> Activity: Find the word "ADVS" in the records below. List each line containing it.

Dataset items

Column: ADVS-8-2101458-s006.xlsx-S_Table_8_1_TCGA-Unnamed_419
Caption: Supporting Table 8.1  Click here for additional data file
Genes (214): ABCA6, ABCC5, ACSL4, ACTR1A, ADTRP, AEN, AFG2B, AK1, AKR1B1, ALAD, ALOXE3, ARF1, ARFGEF1, ARHGEF10L, ARID4A, ARL6IP5, ART4, ASH1L, ATP1B3, ATP6V0A4, ATP6V0E2, ATP6V1G1, BAK1, BFAR, BICDL1, BIRC3, BOP1, CABCOCO1, CALD1, CALU, CAPG, CAPN7, CCL11, CCNE2, CCT3, CD2BP2, CD59, CDC6, CDV3, CEBPA, CENPF, CHAF1A, CIMAP1B, CLIP1, CNTLN, COPS3, CPAMD8, CPD, CPNE5, CREB3, CRHR2, CRLF1, CTHRC1, CXCR1, DAAM1, DAGLA, DDX21, DNAJB9, DNHD1, DOK6, DRAM1, DRC3, DUSP1, DUSP5, ECHDC3, EI24, EIF3B, ELAVL2, EMC4, ENO2, FAM3B, FBP1, FFAR4, FGF18, FGG, FICD, FITM2, FREM1, FSTL1, G0S2, GAD1, GAGE5, GBP7, GIPR, GPR19, HACD2, HLA-DQA1, HMGA2, HMOX2, HSD17B2, HSPH1, ID1, ID3, IL10RA, ITGA6, ITGB4, KCNN4, KCTD9, KIF14, KLF2, KLHL18, KLRB1, LIMA1, LPGAT1, LRRFIP1, LRTOMT, LYVE1, MALT1, MAP2K3, MECOM, MEIS1, MFAP5, MFNG, MIA2, MRPL24, MSH6, MT1G, MVP, MYLK, NANOS1, NDUFB6, NDUFS8, NF1, NKAPD1, NMT2, NPNT, NUF2, OLIG3, OPN4, P4HB, PARPBP, PAWR, PAX8, PBXIP1, PDGFA, PDGFC, PEG10, PHKB, PIK3R3, PKP1, PLA2G10, PLCB1, PLXNA4, PMFBP1, PNPLA3, POLD2, PRMT7, PRR5L, PTTG1, PUM2, RAB31, RABEP1, RAN, RANGRF, RAP1A, RBM45, RNF111, RNF141, RPRD1A, RPS10, RPS14, RSBN1, RSRP1, RSU1, S100A10, S1PR5, SDC1, SESN1, SIAH3, SLC16A9, SLC1A1, SLC25A13, SLC7A1, SLC9A2, SLF1, SMCO3, SOCS2, SOCS7, SPTLC1, SSBP2, SYNC, TACC2, TAF11, TASOR, TBC1D13, TBL1XR1, TGFB1, TGFBR2, TGIF2, TIE1, TIMP2, TMC6, TMEM97, TMT1A, TNFSF13B, TNNT2, TOPBP1, TPM1, TRMT1L, TSPAN31, TUT7, UBE2C, UBQLN2, UBR5, UPP1, VCP, VSNL1, WLS, YME1L1, YWHAZ, ZC3H13, ZNF318, ZNF71, ZWINT

Column: ADVS-8-2101458-s006.xlsx-S_Table_8_1_TCGA-Unnamed_420
Caption: Supporting Table 8.1  Click here for additional data file
Genes (216): ABCG1, ADSS2, AFAP1L1, AHI1, AK3, AKAP10, AKTIP, ALG8, AMZ2, ANGPTL4, APC, ARHGEF18, ARL1, ASH1L, ASPH, ASTN2, BHLHE22, C1S, C3orf62, C5orf34, CALCOCO1, CALHM5, CALML4, CAMK4, CCDC15, CCL20, CD3D, CD3E, CD46, CD99, CDCA5, CHODL, CHORDC1, CHRNB1, CHTF8, CLEC2A, CSF2RA, CTDSP1, CTPS1, CUL5, CX3CR1, CXCR2, CYB5R3, CYP1B1, CYP27B1, CYP39A1, CYYR1, DBR1, DDAH1, DENND2C, DEPTOR, DNA2, DNAJB9, DPEP3, DPP10, DUT, EAF1, EID1, EMILIN3, EXO1, FAR1, FER, FNTA, FOLR2, FOXN4, FUT8, FZD6, GALNT2, GAPDH, GET4, GLG1, GLTP, GNG8, GPR101, GPR87, GRK3, GSS, GTF2H5, GTF2IRD2, H2AC11, H2AC7, HDAC6, HIGD1A, HIPK3, HIRIP3, HNRNPAB, HNRNPR, HOXA13, HPS1, HS2ST1, HSPA1A, IER3, IGFBP1, IGFBP3, ISM1, ITGA4, ITGB1, ITGB1BP1, JARID2, KDM6B, KIF15, KLF9, KLHL14, KLHL21, KYNU, LBP, LPP, LRRC3B, LUC7L3, LYVE1, MAFK, MAPRE3, MBD2, MEF2A, METAP1, MGRN1, MIOS, MMRN1, MRPL23, MRPS30, MT1HL1, MTCH1, NBN, NCF2, NDFIP1, NDRG2, NDST2, NIN, NMT2, NPR2, NUP54, OIP5, OR8D4, OSTM1, PAGE5, PARD3, PARP1, PARP11, PARP14, PCNX1, PCSK6, PDE1A, PDGFRL, PFDN5, PHB1, PHGDH, PLK4, PLSCR1, PLXNB1, PLXNB2, POLD1, PPM1B, PRDX3, PREX1, PRKCB, PRKD3, PRKDC, PRNP, PRR11, PRRC2A, PSAP, PSMC4, PSMF1, RARA, RASL12, RFESD, RGS16, RIOK2, RPL23, RTTN, RUNX1T1, RUSC2, SCLT1, SERF2, SESN1, SGK1, SLC38A2, SLC67A1, SLC9A3, SLCO4A1, SLIT1, SNX19, SNX2, SPINT1, SPIRE2, SRC, SRI, SRM, SRRM1, ST6GALNAC6, TATDN2, TC2N, TDG, TDO2, THAP2, TIMP3, TM7SF3, TMEM171, TNFRSF10B, TNPO1, TNRC6A, TOB1, TPCN1, TPD52L2, TUBA4A, UPP1, UROD, VCAN, XPA, YES1, ZFAND2A, ZMYND8, ZNF385B, ZNF551, ZNF621, ZNF639

Column: ADVS-8-2101458-s006.xlsx-S_Table_8_1_TCGA-Unnamed_421
Caption: Supporting Table 8.1  Click here for additional data file
Genes (220): AAAS, ACOT13, ACTR2, ADAM19, ADRA1D, ADRA2A, AK3, ANKRD36, AP1S2, ARGLU1, ARHGAP19, ARHGAP20, ARLN, AS3MT, ATP6V1B2, AURKA, BCL10, BCL2L11, BPIFB1, BPIFB2, C10orf67, CALB1, CAMK2N1, CASP3, CD1C, CD55, CD79A, CDC16, CDK16, CDKN1A, CHTF8, CIPC, CLEC5A, CLIP1, CLNS1A, CNTNAP2, COL27A1, CUL5, CXCL10, CYB5R1, DCTN4, DDX56, DGKB, DHRS12, DNAJC3, DPEP3, DSP, DYNLL2, EDN1, EID3, EIF4G3, ELAPOR1, EPB41L1, ERGIC2, ERGIC3, ETS2, EVA1C, FBLN2, FEN1, FERMT2, FIP1L1, FOXG1, FOXO1, FUT1, FXYD5, GABBR2, GAS1, GDE1, GGNBP2, GLOD4, GNG11, GPN1, GPR137B, GPR155, GSTA4, GUK1, HACD2, HCFC2, HKDC1, HSPB1, HTRA1, IDH3B, IFIT1B, INHBA, INPP5A, ITGA1, ITM2A, JAK1, KIF18A, KIF23, KIFBP, LAGE3, LCK, LDOC1, LGALS14, LHX3, LIG1, LIG3, MALSU1, MCTP1, MED10, MPEG1, MPHOSPH9, MSC, MSH2, MSH6, MSI2, MYBL1, MYO5C, NCAPD3, NDRG1, NDUFS4, NECAB2, NFATC1, NFS1, NME1, NOP53, NUDC, NUP155, OARD1, OR5F1, OSBPL2, OXSR1, OXTR, PABPC4L, PARM1, PCDH8, PCYT1A, PEX6, PLA2G4C, PLEKHG5, PLXNB2, PNMA2, PPP3CA, PRAF2, PRDX6, PRIM2, PRKG1, PRR5, PRSS2, PSAT1, PTMA, PTTG1, PUDP, PYGO2, RAB22A, RAET1G, RAI14, RAVER1, RBM12, RC3H2, RDH10, RILPL2, RND3, ROCK2, RPAIN, RPGR, RPGRIP1L, RUVBL2, RYR1, SAT2, SCFD2, SEPHS2, SFPQ, SHLD2, SHPRH, SIAH2, SIK1, SKAP2, SLC26A2, SLC4A7, SLC5A6, SMPD1, SNCA, SNN, SNRPD1, SNX19, SOD2, SPRED1, SPTB, SPTLC1, ST8SIA4, STING1, STK17A, STMN2, STYK1, SYVN1, TBCE, TBL1X, TCIM, TFEB, TGM3, TIMP4, TLCD5, TLE2, TMEM177, TMSB15A, TNKS, TOMM20, TOP1, TPM4, TRAP1, TRIM39, TRNP1, TSC22D3, TSPAN33, TTC3, UBA52, UTP18, WNT1, XAF1, YTHDC1, YWHAZ, ZBTB35, ZCCHC18, ZCCHC3, ZFAND2B, ZFR, ZNF274, ZNF281

Column: ADVS-8-2101458-s006.xlsx-S_Table_8_1_TCGA-Unnamed_422
Caption: Supporting Table 8.1  Click here for additional data file
Genes (218): AATF, ACE2, ACP1, ACY1, ADISSP, AGPAT4, ALOX15, AMN1, ANKRD40, ARFIP1, ARPC4, ARPC5, ASXL1, ATP5MC1, ATXN7, BMP2K, BMP4, C11orf52, C12orf75, C18orf54, CA4, CALM2, CASP8AP2, CBX5, CBY1, CCDC137, CCL3, CCNA2, CDK17, CEP41, CGAS, CLEC4G, CMTR1, COL21A1, COP1, CRYGA, CSH2, DBI, DDT, DDX60, DHX9, DKC1, DKK2, DNAJC14, DNM1L, DOCK4, DPYSL2, DRAM2, DSG2, DST, EBNA1BP2, EIF5B, ELAVL3, ELP3, ENC1, EOGT, EVC, EXOSC8, FBXO15, FGFR2, FIBCD1, FNIP1, FOS, GABPA, GLDC, GNA13, GNPAT, GPC6, GPX7, GRK6, GSK3B, GSR, GSTM3, H4C8, HIVEP2, HNRNPA0, HOXB7, HPF1, HYI, ICA1L, IDE, IFI6, IFTAP, IGF2BP3, IGSF3, IL1R2, IL6ST, INSIG1, INSL3, ITIH4, JUNB, KIAA1549L, KIF4A, KLF2, KLK8, LCP2, LIMA1, LRP8, LYST, MARK3, MAST2, MATN2, MEPCE, MKNK1, MMP2, MMP7, MOB1A, MRPS18B, MRTFB, MT1G, MTFR1L, MZT1, MZT2B, NAMPT, NAPG, NCAPD2, NDUFV2, NINJ2, NOAZFP, NOC3L, NPNT, NSD2, NSD3, NT5C3B, NUBP1, NUDT7, NUP210, NUP93, NXF1, OAT, OPTN, OR5AP2, OR6V1, PCDH8, PCOLCE, PDE3A, PDK4, PGM5, PIM1, PKP3, PLBD1, PLP2, PLPP1, PLXNB3, POLD2, POLG, PPM1G, PPP4R3A, PRB4, PRDM8, PTAFR, PTCH1, PTN, PTPRG, RAB18, RAD51C, RAPGEF2, RASA1, RBX1, REEP6, RGS16, RNF122, RPL12, RUNX1T1, S100A6, SASS6, SCP2, SEC24D, SEPSECS, SERINC1, SERPINA5, SFXN3, SGK1, SGMS2, SH3GL2, SIX2, SLC16A13, SLC19A1, SLC1A1, SLC25A20, SLC3A2, SLK, SOHLH2, SORCS2, SP100, SPSB2, SRPX2, SRRM1, SRSF4, STYXL1, SUMO1, SUMO3, SYNM, SYTL3, TATDN3, TES, TGIF2LY, TIAM1, TIMM21, TLL1, TMED6, TMEM209, TMSB15A, TNFSF13, TOB1, TOM1L1, TOX, TP63, TUBA3C, UBE2L6, UBE2R2, UBL5, USP16, USP9Y, WDR1, WIPI1, WNK1, YTHDC1
Paper: PMC11551606
Source: Rummagene, which extracts columns of genes from supplementary tables. Genes are given as human symbols even where the study used another organism, and not in the table's order.

Column: Table1.docx-0-Unnamed_0; Table1.docx-1-Unnamed_0
Genes (9): TNFRSF18, CD274, CD27, CD80, PDCD1LG2, BTLA, TNFRSF14, CD28, IDO1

> Answer to this problem:
Column: ADVS-8-2101458-s006.xlsx-S_Table_8_1_TCGA-Unnamed_419
Column: ADVS-8-2101458-s006.xlsx-S_Table_8_1_TCGA-Unnamed_420
Column: ADVS-8-2101458-s006.xlsx-S_Table_8_1_TCGA-Unnamed_421
Column: ADVS-8-2101458-s006.xlsx-S_Table_8_1_TCGA-Unnamed_422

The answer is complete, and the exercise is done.